Absolutely. The very fact that they are self-declared agnostics about the age of the earth, proves they are not doing science. They’re doing theology, philosophy at best.
My level of expertise in biology is probably about the same as yours, Eddie. I do read a good bit outside of Biologos, paying particular attention to sources pointed out by biologists in the public eye such as Sean Carroll.
But we happen to have reliable survey data about what scientists believe.
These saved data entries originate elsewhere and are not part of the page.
Organism: Pseudomonas meliae. Proteins placed by automatic annotation (unreviewed entries).

Sub-pathway: 2-hydroxy-3-oxobutyl phosphate from D-ribulose 5-phosphate
Step 1 of 1: 3,4-dihydroxy-2-butanone-4-phosphate synthase (EC 4.1.99.12). Genes: ribB (ALO64_00791, A0A0P9TU87)
  D-ribulose 5-phosphate = (2S)-2-hydroxy-3-oxobutyl phosphate + formate + H(+) [RHEA:18457]

Sub-pathway: 5-amino-6-(D-ribitylamino)uracil from GTP
Step 1 of 4: GTP cyclohydrolase II (EC 3.5.4.25). Genes: ribA (ALO64_00787, A0A0P9ULD6)
  GTP + 4 H2O = 2,5-diamino-6-hydroxy-4-(5-phosphoribosylamino)-pyrimidine + formate + 2 phosphate + 3 H(+) [RHEA:23704]
Step 2 of 4: diaminohydroxyphosphoribosylaminopyrimidine deaminase (EC 3.5.4.26); 5-amino-6-(5-phosphoribosylamino)uracil reductase (EC 1.1.1.193). Genes: ALO64_00793 (A0A0P9V4A2)
  2,5-diamino-6-hydroxy-4-(5-phosphoribosylamino)-pyrimidine + H2O + H(+) = 5-amino-6-(5-phospho-D-ribosylamino)uracil + NH4(+) [RHEA:21868]
  5-amino-6-(5-phospho-D-ribitylamino)uracil + NADP(+) = 5-amino-6-(5-phospho-D-ribosylamino)uracil + NADPH + H(+) [RHEA:17845]

Sub-pathway: riboflavin from 2-hydroxy-3-oxobutyl phosphate and 5-amino-6-(D-ribitylamino)uracil
Step 1 of 2: 6,7-dimethyl-8-ribityllumazine synthase (EC 2.5.1.78). Genes: ribH (ALO64_00234, A0A0P9WYE5), ribH (ALO64_00790, A0A0P9YLR2)
  (2S)-2-hydroxy-3-oxobutyl phosphate + 5-amino-6-(D-ribitylamino)uracil = 6,7-dimethyl-8-(1-D-ribityl)lumazine + phosphate + 2 H2O + H(+) [RHEA:26152]

Pathway: riboflavin biosynthesis (cofactor biosynthesis) in Pseudomonas meliae.
Riboflavin biosynthesis in Clostridium saccharobutylicum DSM 13864

Class: Cofactor biosynthesis. Proteins placed by automatic annotation (unreviewed entries).

Sub-pathway: 2-hydroxy-3-oxobutyl phosphate from D-ribulose 5-phosphate
Step 1 of 1: 3,4-dihydroxy-2-butanone-4-phosphate synthase (EC 4.1.99.12); GTP cyclohydrolase II (EC 3.5.4.25). Genes: ribBA (CLSA_c14640, U5MNW6)
  D-ribulose 5-phosphate = (2S)-2-hydroxy-3-oxobutyl phosphate + formate + H(+) [RHEA:18457]
  GTP + 4 H2O = 2,5-diamino-6-hydroxy-4-(5-phosphoribosylamino)-pyrimidine + formate + 2 phosphate + 3 H(+) [RHEA:23704]

Sub-pathway: 5-amino-6-(D-ribitylamino)uracil from GTP
Step 2 of 4: diaminohydroxyphosphoribosylaminopyrimidine deaminase (EC 3.5.4.26); 5-amino-6-(5-phosphoribosylamino)uracil reductase (EC 1.1.1.193). Genes: CLSA_c14620 (U5MSR1)
  2,5-diamino-6-hydroxy-4-(5-phosphoribosylamino)-pyrimidine + H2O + H(+) = 5-amino-6-(5-phospho-D-ribosylamino)uracil + NH4(+) [RHEA:21868]
  5-amino-6-(5-phospho-D-ribitylamino)uracil + NADP(+) = 5-amino-6-(5-phospho-D-ribosylamino)uracil + NADPH + H(+) [RHEA:17845]

Sub-pathway: riboflavin from 2-hydroxy-3-oxobutyl phosphate and 5-amino-6-(D-ribitylamino)uracil
Step 1 of 2: 6,7-dimethyl-8-ribityllumazine synthase (EC 2.5.1.78). Genes: ribH (CLSA_c14650, U5MPH0)
  (2S)-2-hydroxy-3-oxobutyl phosphate + 5-amino-6-(D-ribitylamino)uracil = 6,7-dimethyl-8-(1-D-ribityl)lumazine + phosphate + 2 H2O + H(+) [RHEA:26152]
Organism: Adlercreutzia equolifaciens subsp. celatus DSM 18785. Proteins placed by automatic annotation (unreviewed entries).

Sub-pathway: 2-hydroxy-3-oxobutyl phosphate from D-ribulose 5-phosphate
Step 1 of 1: 3,4-dihydroxy-2-butanone-4-phosphate synthase (EC 4.1.99.12); GTP cyclohydrolase II (EC 3.5.4.25). Genes: ribBA (DMP10_03450, A0A3N0AWI2)
  D-ribulose 5-phosphate = (2S)-2-hydroxy-3-oxobutyl phosphate + formate + H(+) [RHEA:18457]
  GTP + 4 H2O = 2,5-diamino-6-hydroxy-4-(5-phosphoribosylamino)-pyrimidine + formate + 2 phosphate + 3 H(+) [RHEA:23704]

Sub-pathway: 5-amino-6-(D-ribitylamino)uracil from GTP
Step 2 of 4: diaminohydroxyphosphoribosylaminopyrimidine deaminase (EC 3.5.4.26); 5-amino-6-(5-phosphoribosylamino)uracil reductase (EC 1.1.1.193). Genes: ribD (DMP10_03460, A0A3N0AX64)
  2,5-diamino-6-hydroxy-4-(5-phosphoribosylamino)-pyrimidine + H2O + H(+) = 5-amino-6-(5-phospho-D-ribosylamino)uracil + NH4(+) [RHEA:21868]
  5-amino-6-(5-phospho-D-ribitylamino)uracil + NADP(+) = 5-amino-6-(5-phospho-D-ribosylamino)uracil + NADPH + H(+) [RHEA:17845]

Sub-pathway: riboflavin from 2-hydroxy-3-oxobutyl phosphate and 5-amino-6-(D-ribitylamino)uracil
Step 1 of 2: 6,7-dimethyl-8-ribityllumazine synthase (EC 2.5.1.78). Genes: ribH (DMP10_03445, A0A3N0AVN3)
  (2S)-2-hydroxy-3-oxobutyl phosphate + 5-amino-6-(D-ribitylamino)uracil = 6,7-dimethyl-8-(1-D-ribityl)lumazine + phosphate + 2 H2O + H(+) [RHEA:26152]

Pathway: riboflavin biosynthesis (cofactor biosynthesis) in Adlercreutzia equolifaciens subsp. celatus DSM 18785.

The 2014 Pew Research polls show that the science community overwhelmingly rejects ID. 90% of the AAAS members surveyed agreed with this statement about evolution:
“Humans and other living things have evolved due to natural processes such as natural selection.”
Only 8% agreed with the opposing proposition:
“A supreme being guided the evolution of living things for the purpose of creating humans and other life in the form it exists today”
Note that the two responses could overlap: some respondents could be like Richard Denton and affirm both statements (or so I understand from what others have said about Denton). So it is entirely possible that both numbers (90% and 8%) should be higher, and should total to greater than 100%. The important point is that it would be highly unlikely that scientists who affirm the first proposition (“humans and other living things have evolved due to natural processes such as natural selection”) would agree with Behe’s model, according to which an intelligent designer acting outside of the laws of physics, chemistry, and biology has injected information into the evolutionary process. The injection of information by an intelligent designer, after all, does not figure in standard biology textbooks.
It is also worth noting that the trend is against ID: the 90% agreement with evolution by natural processes is up from 87% in 2009.
What do you think, Eddie: do you disagree with my statement that evolutionary biologists, as a community, overwhelmingly reject ID? What evidence would you adduce against it?
You seem to be saying that defining evolution as common descent, or descent with modifications, is good enough. I agree that it suffices for some purposes. However, most scientists I know and read seem to care deeply about mechanisms. To take an extreme example, the RATE report professes belief in physics, insofar as it claims that the acceleration of radioactive decay was the result of a change in a fundamental constant, rather than a change in the laws of physics themselves. But the views of the RATE report are far outside the bounds of what the overwhelming majority of physicists would accept. In the same way, your notion that the scientific community should accept Behe’s model as just another pea in the pod of evolutionary mechanisms does not appear very palatable to the scientific community, if Pew Research can be trusted.
Indeed. But a biologist like @Swamidasshas said basically the same thing. He also liked my post you are challenging. Since you seem to be in a mood for posing rhetorical questions: are you saying you are better qualified than Dr. S in judging the evidence?
Wow. I seem to have touched a nerve.
Perhaps you are right. On the other hand, perhaps I am able to read Behe’s passage more accurately because I do not have a prior commitment to harmonizing Behe’s views with evolutionary biology.
I have quoted the passage at length, and I have provided adequate information for the curious who might care to investigate the context. I will leave the judgment about which of us is being more accurate to those who care to investigate the matter for themselves.
Enjoy your day, @Eddie. Carpe diem, and may you enjoy the Lord’s blessings!
Thank you! That was my criticism the moment they started trying to use the political process to cram their philosophy into science textbooks. Shameful and shortsighted.